TASK REQUIREMENTS. Starting at the line below holding "O-Acetyl-L-serine + Reduced" and stopping at the line holding "3-Sulfolactate <-> H+", print every line exactly, both ends included, and leave the rest out.

(Records contained in a dataset)
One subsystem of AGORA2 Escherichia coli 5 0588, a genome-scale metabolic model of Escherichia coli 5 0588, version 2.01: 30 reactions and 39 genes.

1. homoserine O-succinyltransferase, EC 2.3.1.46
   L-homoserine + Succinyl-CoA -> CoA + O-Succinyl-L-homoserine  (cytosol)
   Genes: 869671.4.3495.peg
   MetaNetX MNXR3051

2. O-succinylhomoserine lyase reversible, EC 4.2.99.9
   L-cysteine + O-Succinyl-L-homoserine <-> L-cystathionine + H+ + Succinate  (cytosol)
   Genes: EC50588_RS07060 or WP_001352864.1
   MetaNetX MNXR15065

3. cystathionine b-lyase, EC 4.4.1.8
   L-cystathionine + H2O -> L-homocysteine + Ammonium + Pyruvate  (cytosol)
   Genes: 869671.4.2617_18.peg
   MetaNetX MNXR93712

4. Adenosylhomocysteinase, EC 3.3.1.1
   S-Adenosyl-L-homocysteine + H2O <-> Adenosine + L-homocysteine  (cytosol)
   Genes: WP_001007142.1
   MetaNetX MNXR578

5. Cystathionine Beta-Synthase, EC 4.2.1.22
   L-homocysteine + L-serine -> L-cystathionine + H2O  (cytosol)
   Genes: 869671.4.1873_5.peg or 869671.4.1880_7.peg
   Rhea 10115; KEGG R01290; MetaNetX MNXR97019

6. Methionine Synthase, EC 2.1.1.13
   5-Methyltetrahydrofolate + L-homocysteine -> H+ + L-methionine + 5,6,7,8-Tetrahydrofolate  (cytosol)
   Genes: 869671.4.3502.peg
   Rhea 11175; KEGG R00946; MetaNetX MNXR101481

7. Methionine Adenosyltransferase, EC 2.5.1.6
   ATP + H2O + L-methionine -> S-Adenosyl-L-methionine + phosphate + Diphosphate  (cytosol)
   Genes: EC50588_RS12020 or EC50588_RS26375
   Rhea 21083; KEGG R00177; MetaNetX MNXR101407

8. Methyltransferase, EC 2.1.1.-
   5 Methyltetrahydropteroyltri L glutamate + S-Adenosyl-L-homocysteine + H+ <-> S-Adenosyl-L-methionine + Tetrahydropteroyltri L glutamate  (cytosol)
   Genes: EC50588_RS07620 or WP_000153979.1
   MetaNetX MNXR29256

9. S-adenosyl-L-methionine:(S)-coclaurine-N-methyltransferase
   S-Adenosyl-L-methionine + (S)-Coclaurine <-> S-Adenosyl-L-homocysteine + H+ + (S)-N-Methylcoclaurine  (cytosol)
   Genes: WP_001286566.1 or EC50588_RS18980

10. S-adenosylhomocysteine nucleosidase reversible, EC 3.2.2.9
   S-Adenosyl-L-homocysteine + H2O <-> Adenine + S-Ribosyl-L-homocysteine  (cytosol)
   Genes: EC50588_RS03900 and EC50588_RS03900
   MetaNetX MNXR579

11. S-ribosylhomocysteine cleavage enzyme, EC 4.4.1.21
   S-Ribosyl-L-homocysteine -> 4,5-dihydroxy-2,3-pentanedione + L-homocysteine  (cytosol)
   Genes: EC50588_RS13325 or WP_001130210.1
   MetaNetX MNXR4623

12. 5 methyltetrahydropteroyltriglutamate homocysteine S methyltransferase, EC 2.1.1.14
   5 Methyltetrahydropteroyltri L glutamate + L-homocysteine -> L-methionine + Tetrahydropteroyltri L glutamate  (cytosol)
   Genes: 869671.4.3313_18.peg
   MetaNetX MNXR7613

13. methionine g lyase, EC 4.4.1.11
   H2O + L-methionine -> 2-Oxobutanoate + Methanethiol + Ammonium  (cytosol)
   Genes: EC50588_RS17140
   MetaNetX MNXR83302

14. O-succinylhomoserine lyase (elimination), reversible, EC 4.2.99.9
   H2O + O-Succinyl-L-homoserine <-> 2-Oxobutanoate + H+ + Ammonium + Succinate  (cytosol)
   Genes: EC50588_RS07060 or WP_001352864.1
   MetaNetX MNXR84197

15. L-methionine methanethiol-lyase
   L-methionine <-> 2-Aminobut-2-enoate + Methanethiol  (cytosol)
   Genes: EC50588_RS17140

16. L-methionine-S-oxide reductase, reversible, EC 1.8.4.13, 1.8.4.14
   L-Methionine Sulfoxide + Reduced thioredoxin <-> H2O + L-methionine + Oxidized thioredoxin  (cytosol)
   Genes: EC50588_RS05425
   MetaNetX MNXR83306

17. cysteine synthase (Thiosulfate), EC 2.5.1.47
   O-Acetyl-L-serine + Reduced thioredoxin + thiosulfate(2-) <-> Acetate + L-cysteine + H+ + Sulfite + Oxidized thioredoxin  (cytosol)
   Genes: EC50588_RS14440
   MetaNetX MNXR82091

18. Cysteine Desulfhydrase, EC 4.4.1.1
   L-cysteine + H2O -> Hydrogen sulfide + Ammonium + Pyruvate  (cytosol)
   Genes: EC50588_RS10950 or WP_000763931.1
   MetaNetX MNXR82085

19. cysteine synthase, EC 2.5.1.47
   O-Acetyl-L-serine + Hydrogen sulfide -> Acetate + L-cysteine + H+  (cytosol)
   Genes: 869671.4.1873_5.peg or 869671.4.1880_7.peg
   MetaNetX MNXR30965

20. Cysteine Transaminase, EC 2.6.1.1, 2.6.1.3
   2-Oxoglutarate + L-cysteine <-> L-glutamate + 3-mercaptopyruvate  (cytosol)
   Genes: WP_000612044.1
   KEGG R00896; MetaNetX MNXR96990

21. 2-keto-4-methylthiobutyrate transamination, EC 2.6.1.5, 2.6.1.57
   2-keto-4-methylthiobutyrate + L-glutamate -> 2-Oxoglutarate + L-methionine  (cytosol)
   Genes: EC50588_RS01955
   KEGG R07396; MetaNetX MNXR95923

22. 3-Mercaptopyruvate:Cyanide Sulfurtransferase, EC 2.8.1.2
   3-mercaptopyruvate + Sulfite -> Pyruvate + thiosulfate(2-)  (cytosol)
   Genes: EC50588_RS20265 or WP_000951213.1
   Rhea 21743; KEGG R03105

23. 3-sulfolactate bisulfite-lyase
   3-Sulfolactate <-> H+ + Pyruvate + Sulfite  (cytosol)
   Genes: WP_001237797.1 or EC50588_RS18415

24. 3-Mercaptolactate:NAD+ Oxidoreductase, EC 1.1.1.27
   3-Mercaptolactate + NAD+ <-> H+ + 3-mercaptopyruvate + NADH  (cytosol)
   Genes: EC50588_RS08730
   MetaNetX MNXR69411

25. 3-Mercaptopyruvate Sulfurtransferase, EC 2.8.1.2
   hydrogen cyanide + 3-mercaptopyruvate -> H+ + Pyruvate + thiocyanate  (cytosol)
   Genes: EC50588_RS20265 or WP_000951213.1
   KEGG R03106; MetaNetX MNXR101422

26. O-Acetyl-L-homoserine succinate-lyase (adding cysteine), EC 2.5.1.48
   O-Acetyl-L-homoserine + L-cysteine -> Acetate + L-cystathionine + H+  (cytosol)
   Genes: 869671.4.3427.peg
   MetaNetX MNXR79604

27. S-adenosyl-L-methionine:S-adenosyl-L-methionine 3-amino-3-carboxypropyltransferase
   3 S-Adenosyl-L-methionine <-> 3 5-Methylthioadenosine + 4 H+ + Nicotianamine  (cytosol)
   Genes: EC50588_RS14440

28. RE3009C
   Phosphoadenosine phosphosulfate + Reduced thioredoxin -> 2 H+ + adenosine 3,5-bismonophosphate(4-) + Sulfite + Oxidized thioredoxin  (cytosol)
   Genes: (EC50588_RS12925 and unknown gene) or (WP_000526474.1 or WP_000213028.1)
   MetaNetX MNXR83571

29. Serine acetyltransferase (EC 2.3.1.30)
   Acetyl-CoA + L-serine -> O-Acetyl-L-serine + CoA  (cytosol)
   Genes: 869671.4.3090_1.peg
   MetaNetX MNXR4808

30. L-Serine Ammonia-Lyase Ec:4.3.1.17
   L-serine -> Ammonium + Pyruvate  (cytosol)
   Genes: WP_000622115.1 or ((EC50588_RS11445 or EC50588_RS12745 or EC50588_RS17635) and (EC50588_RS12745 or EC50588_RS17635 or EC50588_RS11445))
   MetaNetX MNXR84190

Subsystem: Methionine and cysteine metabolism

TASK RESPONSE.
   O-Acetyl-L-serine + Reduced thioredoxin + thiosulfate(2-) <-> Acetate + L-cysteine + H+ + Sulfite + Oxidized thioredoxin  (cytosol)
   Genes: EC50588_RS14440
   MetaNetX MNXR82091

18. Cysteine Desulfhydrase, EC 4.4.1.1
   L-cysteine + H2O -> Hydrogen sulfide + Ammonium + Pyruvate  (cytosol)
   Genes: EC50588_RS10950 or WP_000763931.1
   MetaNetX MNXR82085

19. cysteine synthase, EC 2.5.1.47
   O-Acetyl-L-serine + Hydrogen sulfide -> Acetate + L-cysteine + H+  (cytosol)
   Genes: 869671.4.1873_5.peg or 869671.4.1880_7.peg
   MetaNetX MNXR30965

20. Cysteine Transaminase, EC 2.6.1.1, 2.6.1.3
   2-Oxoglutarate + L-cysteine <-> L-glutamate + 3-mercaptopyruvate  (cytosol)
   Genes: WP_000612044.1
   KEGG R00896; MetaNetX MNXR96990

21. 2-keto-4-methylthiobutyrate transamination, EC 2.6.1.5, 2.6.1.57
   2-keto-4-methylthiobutyrate + L-glutamate -> 2-Oxoglutarate + L-methionine  (cytosol)
   Genes: EC50588_RS01955
   KEGG R07396; MetaNetX MNXR95923

22. 3-Mercaptopyruvate:Cyanide Sulfurtransferase, EC 2.8.1.2
   3-mercaptopyruvate + Sulfite -> Pyruvate + thiosulfate(2-)  (cytosol)
   Genes: EC50588_RS20265 or WP_000951213.1
   Rhea 21743; KEGG R03105

23. 3-sulfolactate bisulfite-lyase
   3-Sulfolactate <-> H+ + Pyruvate + Sulfite  (cytosol)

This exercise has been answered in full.